(What you have to do): The stretch from the line with "- ZNF75D (zinc finger protein 75D)" through the line with "- BUB3 (BUB3 mitotic checkpoint protein)" in the records below: write it out exactly, and nothing else.
# # # # # # #
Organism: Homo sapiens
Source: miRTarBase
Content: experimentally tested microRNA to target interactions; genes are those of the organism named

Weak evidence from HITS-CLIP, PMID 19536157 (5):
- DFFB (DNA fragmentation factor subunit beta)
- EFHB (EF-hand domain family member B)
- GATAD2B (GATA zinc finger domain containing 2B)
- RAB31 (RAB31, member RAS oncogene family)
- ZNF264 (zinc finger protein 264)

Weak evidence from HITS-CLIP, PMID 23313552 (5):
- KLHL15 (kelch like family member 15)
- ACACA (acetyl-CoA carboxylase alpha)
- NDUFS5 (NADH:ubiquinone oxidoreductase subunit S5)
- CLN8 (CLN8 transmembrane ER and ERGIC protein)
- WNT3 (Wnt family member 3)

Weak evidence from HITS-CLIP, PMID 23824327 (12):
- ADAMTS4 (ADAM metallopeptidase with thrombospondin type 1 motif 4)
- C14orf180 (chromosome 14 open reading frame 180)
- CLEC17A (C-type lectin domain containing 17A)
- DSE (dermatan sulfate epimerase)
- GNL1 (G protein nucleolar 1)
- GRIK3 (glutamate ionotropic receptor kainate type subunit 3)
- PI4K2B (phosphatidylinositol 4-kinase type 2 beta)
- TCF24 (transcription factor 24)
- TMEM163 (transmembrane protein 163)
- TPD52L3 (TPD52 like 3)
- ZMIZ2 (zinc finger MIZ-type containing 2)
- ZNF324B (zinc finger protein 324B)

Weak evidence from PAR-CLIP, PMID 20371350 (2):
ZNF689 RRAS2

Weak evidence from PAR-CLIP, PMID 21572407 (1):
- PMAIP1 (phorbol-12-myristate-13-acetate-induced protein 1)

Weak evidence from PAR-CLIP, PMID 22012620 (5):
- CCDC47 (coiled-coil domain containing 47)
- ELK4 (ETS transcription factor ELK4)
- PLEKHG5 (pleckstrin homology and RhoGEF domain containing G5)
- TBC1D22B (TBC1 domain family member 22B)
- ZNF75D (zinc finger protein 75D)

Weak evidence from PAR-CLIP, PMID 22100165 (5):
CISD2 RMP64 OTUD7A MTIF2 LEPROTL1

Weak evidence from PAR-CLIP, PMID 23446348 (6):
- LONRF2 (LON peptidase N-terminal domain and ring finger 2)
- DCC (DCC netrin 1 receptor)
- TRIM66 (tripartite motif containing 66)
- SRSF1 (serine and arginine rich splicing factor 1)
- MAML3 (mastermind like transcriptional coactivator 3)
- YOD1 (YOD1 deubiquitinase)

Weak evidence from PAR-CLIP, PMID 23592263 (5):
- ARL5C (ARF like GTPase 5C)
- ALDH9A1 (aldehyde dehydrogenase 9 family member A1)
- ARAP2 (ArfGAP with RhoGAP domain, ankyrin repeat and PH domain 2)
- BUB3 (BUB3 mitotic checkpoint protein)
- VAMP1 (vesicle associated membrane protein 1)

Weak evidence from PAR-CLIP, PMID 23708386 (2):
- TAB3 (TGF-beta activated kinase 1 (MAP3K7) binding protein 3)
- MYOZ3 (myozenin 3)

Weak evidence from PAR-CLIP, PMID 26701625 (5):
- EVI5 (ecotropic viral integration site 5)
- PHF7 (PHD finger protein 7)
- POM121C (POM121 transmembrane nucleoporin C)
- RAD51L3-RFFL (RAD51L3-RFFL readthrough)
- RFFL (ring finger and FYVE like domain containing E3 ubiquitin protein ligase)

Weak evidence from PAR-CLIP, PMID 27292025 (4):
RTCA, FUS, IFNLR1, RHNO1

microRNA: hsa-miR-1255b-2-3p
# # # # # # #
(Answer box):
- ZNF75D (zinc finger protein 75D)

Weak evidence from PAR-CLIP, PMID 22100165 (5):
CISD2 RMP64 OTUD7A MTIF2 LEPROTL1

Weak evidence from PAR-CLIP, PMID 23446348 (6):
- LONRF2 (LON peptidase N-terminal domain and ring finger 2)
- DCC (DCC netrin 1 receptor)
- TRIM66 (tripartite motif containing 66)
- SRSF1 (serine and arginine rich splicing factor 1)
- MAML3 (mastermind like transcriptional coactivator 3)
- YOD1 (YOD1 deubiquitinase)

Weak evidence from PAR-CLIP, PMID 23592263 (5):
- ARL5C (ARF like GTPase 5C)
- ALDH9A1 (aldehyde dehydrogenase 9 family member A1)
- ARAP2 (ArfGAP with RhoGAP domain, ankyrin repeat and PH domain 2)
- BUB3 (BUB3 mitotic checkpoint protein)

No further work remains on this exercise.